Magazine Roundup, which appears every Tuesday at 12 p.m., is originally published by Perlentaucher.

Merkur | London Review of Books | L'Espresso | Elet es Irodalom | Prospect | Nouvel Observateur | Polityka | Nepszabadsag | The Spectator | Ozon | The New Republic


Merkur, 01.08.2005 (Germany)

Historian Walter Laqueur rebuffs all those who nurse the illusion of a "new European century": "Europe in 2050 is going to be a very grey-haired continent," writes Laqueur. "According to the United Nations Population Division, in 1900, 21 percent of the world's population lived in Europe. Today it's less than 12 percent. In 2050, the UN office predicts it will be 7 percent and by the end of this century, less than 4 percent. According to these projections, the German population (currently 82 million) will have fallen to 32 million by the end of the century; in Italy, from 57 to 15 million, in Spain from 40 to 11.9. The decline will be even greater in Eastern Europe. By 2050, the population of Ukraine will drop 43 percent, in Bulgaria 34 percent and in the Baltic states, 25 percent. Much the same is expected in the Russian Federation. At the end of our century, more people will live in Jemen than in Russia.


London Review of Books, 04.08.2005 (GB)

Historian Eric Hobsbawm considers "Between Sex and Power", Göran Therborn's comprehensive and global analysis of the development of the family in the 20th century, to be mandatory reading. Who would have known that the two poles of the Cold War, the USSR and the USA, have the highest divorce rates in the world? Or that the most sexually active people of the Western world are the Finnish. What Hobsbawm feels is missing from this "deeply impressive" book is the relationship between the economy and the family in recent times. "As neo-liberalism triumphed in economics, its inadequacy could no longer be concealed. In the light of the contents of this book, it may be suggested that we are also reaching this point in the ideology of cultural libertarianism."

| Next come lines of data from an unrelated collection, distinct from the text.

8-methyl-nonanoyl-ACPmalonyl-[acyl-carrier-protein] C-acyltransferase (decarboxylating) | 8-methyl-nonanoyl-ACP + H+ + Malonyl-[acyl-carrier protein] -> 10-methyl-3-oxo-undecanoyl-ACP + acyl carrier protein + CO2 | cytosol | 2.3.1.41 | g.26995.CDS.2397 and g.26995.CDS.2789 | -
10-methyl-3-oxo-undecanoyl-ACPNADP+ oxidoreductase | 10-methyl-3-oxo-undecanoyl-ACP + H+ + NADPH <-> 10-methyl-3-hydroxy-undecanoyl-ACP + NADP+ | cytosol | 1.1.1.100 | g.26995.CDS.2293 or g.26995.CDS.2917 or g.26995.CDS.2922 | -
3-hydroxyacyl-CoA dehydratase (3-hydroxyisobutyryl-CoA) | 2-Methylprop-2-enoyl-CoA + H2O -> (S)-3-Hydroxyisobutyryl-CoA | cytosol | 4.2.1.17 | g.26995.CDS.1482 | -
3-hydroxyacyl-CoA ((R)-3-hydroxybutanoyl-CoA) | (R)-3-hydroxybutanoyl-CoA(4-) <-> crotonoyl-CoA(4-) + H2O | cytosol | 4.2.1.55 | g.26995.CDS.2890 | -
3-hydroxyacyl-CoA dehydratase (3-hydroxybutanoyl-CoA) | (S)-3-hydroxybutanoyl-CoA(4-) <-> crotonoyl-CoA(4-) + H2O | cytosol | 4.2.1.17 | g.26995.CDS.1482 | -
2-Methylprop-2-enoyl-CoA (2-Methylbut-2-enoyl-CoA) | 2-methylcrotonoyl-CoA(4-) + H2O <-> (2S,3S)-3-hydroxy-2-methylbutanoyl-CoA(4-) | cytosol | 4.2.1.17 | g.26995.CDS.1482 | -
3-hydroxyacyl-CoA dehydrogenase (2-Methylacetoacetyl-CoA) | (2S,3S)-3-hydroxy-2-methylbutanoyl-CoA(4-) + NAD+ <-> 2-methylacetoacetyl-CoA(4-) + H+ + NADH | cytosol | 1.1.1.35 | unknown gene and g.26995.CDS.737 | -
fatty-acid--CoA ligase (tetradecanoate) | ATP + CoA + tetradecanoate (n-C14:0) <-> AMP + Diphosphate + Tetradecanoyl-CoA (n-C14:0CoA) | cytosol | - | g.26995.CDS.708 or g.26995.CDS.1319 or g.26995.CDS.1124 | -
C160 Fatty Acid Activation | ATP + CoA + Hexadecanoate (n-C16:0) -> AMP + Palmitoyl-CoA (n-C16:0CoA) + Diphosphate | cytosol | 6.2.1.3 | g.26995.CDS.708 or g.26995.CDS.1319 or g.26995.CDS.1124 | -
Fatty-Acid- Coenzyme A Ligase (Hexadecenoate) | ATP + CoA + Hexadecenoate (n-C16:1) <-> AMP + Hexadecenoyl-CoA (n-C16:1CoA) + Diphosphate | cytosol | - | g.26995.CDS.708 or g.26995.CDS.1319 or g.26995.CDS.1124 | -
C180 Fatty Acid Activation | ATP + CoA + octadecanoate (n-C18:0) -> AMP + Diphosphate + Stearoyl-CoA (n-C18:0CoA) | cytosol | 6.2.1.3 | g.26995.CDS.708 or g.26995.CDS.1319 or g.26995.CDS.1124 | -
C181 Fatty Acid Activation | ATP + CoA + octadecenoate (n-C18:1) -> AMP + Octadecenoyl-CoA (n-C18:1CoA) + Diphosphate | cytosol | 6.2.1.3 | g.26995.CDS.708 or g.26995.CDS.1319 or g.26995.CDS.1124 | -
Fatty-Acid- Coenzyme A Ligase | ATP + CoA + linoleate <-> AMP + linoleic coenzyme A + Diphosphate | cytosol | 6.2.1.3 | - | -
Fatty Acyl Coenzyme A Desaturase (N-C18:2CoA -> N-C18:3CoA) | H+ + linoleic coenzyme A + NADH + O2 -> 2 H2O + gamma-linolenoyl-CoA(4-) + NAD+ | cytosol | - | - | -
fatty-acid--CoA ligase (ANTEISO15) | ATP + CoA + Fatty acid (Anteiso-C15:0) <-> fa4coa,Anteiso-C15:0 CoA Anteisopentadecanoyl-CoA + AMP + Diphosphate | cytosol | 6.2.1.3 | g.26995.CDS.708 or g.26995.CDS.1319 or g.26995.CDS.1124 | -
fatty-acid--CoA ligase (ANTEISO17) | ATP + CoA + Fatty acid (Anteiso-C17:0) <-> fa12coa,Anteiso-C17:0 CoA Anteisoheptadecanoyl-CoA + AMP + Diphosphate | cytosol | 6.2.1.3 | g.26995.CDS.708 or g.26995.CDS.1319 or g.26995.CDS.1124 | -
fatty-acid--CoA ligase (ISO14) | ATP + CoA + Fatty acid (Iso-C14:0) <-> AMP + fa1coa,Iso-C14:0 CoA Isotetradecanoyl-CoA + Diphosphate | cytosol | 6.2.1.3 | g.26995.CDS.708 or g.26995.CDS.1319 or g.26995.CDS.1124 | -
fatty-acid--CoA ligase (ISO15) | ATP + CoA + Fatty acid (Iso-C15:0) <-> AMP + fa3coa,Iso-C15:0 CoA Isopentadecanoyl-CoA + Diphosphate | cytosol | 6.2.1.3 | g.26995.CDS.708 or g.26995.CDS.1319 or g.26995.CDS.1124 | -
fatty-acid--CoA ligase (ISO16) | ATP + CoA + Fatty acid (iso-C16:0) <-> AMP + fa6coa,Iso-C16:0 CoA Isohexadecanoyl-CoA + Diphosphate | cytosol | 6.2.1.3 | g.26995.CDS.708 or g.26995.CDS.1319 or g.26995.CDS.1124 | -
fatty-acid--CoA ligase (ISO17) | ATP + CoA + Fatty acid (Iso-C17:0) <-> AMP + fa11coa, Iso-C17:0 CoA Isoheptadecanoyl-CoA + Diphosphate | cytosol | 6.2.1.3 | g.26995.CDS.708 or g.26995.CDS.1319 or g.26995.CDS.1124 | -
3-hydroxyacyl-CoA dehydrogenase (acetoacetyl-CoA) | Acetoacetyl-CoA + H+ + NADH <-> (S)-3-hydroxybutanoyl-CoA(4-) + NAD+ | cytosol | 1.1.1.35 | unknown gene and g.26995.CDS.737 | -
3-hydroxyacyl-CoA dehydrogenase (3-oxohexanoyl-CoA) | 3-Oxohexanoyl-CoA + H+ + NADH <-> (S)-3-Hydroxyhexanoyl-CoA + NAD+ | cytosol | 1.1.1.35 | unknown gene and g.26995.CDS.737 | -
3-hydroxyacyl-CoA dehydratase (3-hydroxyhexanoyl-CoA) | (S)-3-Hydroxyhexanoyl-CoA <-> H2O + trans-Hex-2-enoyl-CoA | cytosol | 4.2.1.17 | g.26995.CDS.1482 | -
3-hydroxyacyl-CoA dehydrogenase (3-oxooctanoyl-CoA) | 3-Oxooctanoyl-CoA + H+ + NADH <-> (S)-3-Hydroxyoctanoyl-CoA + NAD+ | cytosol | 1.1.1.35 | unknown gene and g.26995.CDS.737 | -
3-hydroxyacyl-CoA dehydratase (3-hydroxyoctanoyl-CoA) | (S)-3-Hydroxyoctanoyl-CoA <-> H2O + trans-Oct-2-enoyl-CoA | cytosol | 4.2.1.17 | g.26995.CDS.1482 | -
3-hydroxyacyl-CoA dehydrogenase (3-oxodecanoyl-CoA) | 3-Oxodecanoyl-CoA + H+ + NADH <-> (S)-3-Hydroxydecanoyl-CoA + NAD+ | cytosol | 1.1.1.35 | unknown gene and g.26995.CDS.737 | -
3-hydroxyacyl-CoA dehydratase (3-hydroxydecanoyl-CoA) | (S)-3-Hydroxydecanoyl-CoA <-> trans-Dec-2-enoyl-CoA + H2O | cytosol | 4.2.1.17 | g.26995.CDS.1482 | -
3-hydroxyacyl-CoA dehydrogenase (3-oxododecanoyl-CoA) | 3-Oxododecanoyl-CoA + H+ + NADH <-> (S)-3-Hydroxydodecanoyl-CoA + NAD+ | cytosol | 1.1.1.35 | unknown gene and g.26995.CDS.737 | -
3-hydroxyacyl-CoA dehydratase (3-hydroxydodecanoyl-CoA) | (S)-3-Hydroxydodecanoyl-CoA <-> trans-Dodec-2-enoyl-CoA + H2O | cytosol | 4.2.1.17 | g.26995.CDS.1482 | -
3-hydroxyacyl-CoA dehydrogenase (3-oxotetradecanoyl-CoA) | 3-Oxotetradecanoyl-CoA + H+ + NADH <-> (S)-3-Hydroxytetradecanoyl-CoA + NAD+ | cytosol | 1.1.1.35 | unknown gene and g.26995.CDS.737 | -
3-hydroxyacyl-CoA dehydratase (3-hydroxytetradecanoyl-CoA) | (S)-3-Hydroxytetradecanoyl-CoA <-> H2O + trans-Tetradec-2-enoyl-CoA | cytosol | 4.2.1.17 | g.26995.CDS.1482 | -
3-hydroxyacyl-CoA dehydrogenase (3-oxohexadecanoyl-CoA) | 3-oxopalmitoyl-CoA(4-) + H+ + NADH <-> (S)-3-Hydroxyhexadecanoyl-CoA + NAD+ | cytosol | 1.1.1.35 | unknown gene and g.26995.CDS.737 | -
3-hydroxyacyl-CoA dehydratase (3-hydroxyhexadecanoyl-CoA) | (S)-3-Hydroxyhexadecanoyl-CoA <-> H2O + trans-Hexadec-2-enoyl-CoA | cytosol | 4.2.1.17 | g.26995.CDS.1482 | -
3-hydroxyadipyl-CoA dehydrogenase (NADH) | (3S)-3-Hydroxyadipyl-CoA + NAD+ -> H+ + NADH + 3-Oxoadipyl-CoA | cytosol | 1.1.1.35 | unknown gene and g.26995.CDS.737 | -
beta-ketoacyl-ACP synthase | Acetyl-ACP + H+ + Malonyl-[acyl-carrier protein] -> acyl carrier protein + Acetoacetyl-ACP + CO2 | cytosol | 2.3.1.41 | g.26995.CDS.2397 and g.26995.CDS.2789 | -
3-oxoacyl-[acyl-carrier-protein] reductase (n-C4:0) | Acetoacetyl-ACP + H+ + NADPH <-> (3R)-3-Hydroxyacyl-[acyl-carrier protein] + NADP+ | cytosol | 1.1.1.100 | g.26995.CDS.2293 or g.26995.CDS.2917 or g.26995.CDS.2922 | -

L'Espresso, 04.08.2005 (Italy)

The more often it's refuted, the better it sells. Umberto Eco tries to understand the success of Dan Brown's bestseller of "Da Vinci Code" and reaches the unsettling conclusion that the readers probably like to believe that Jesus and Maria Magdalena had a son. "I think that is what worries the Church. The belief in the 'Codex' (and another Jesus) is a symbol of de-Christianisation. If the people no longer believe in God, Chesterton says, it doesn't mean they don't believe in anything, but rather in everything. Even mass media."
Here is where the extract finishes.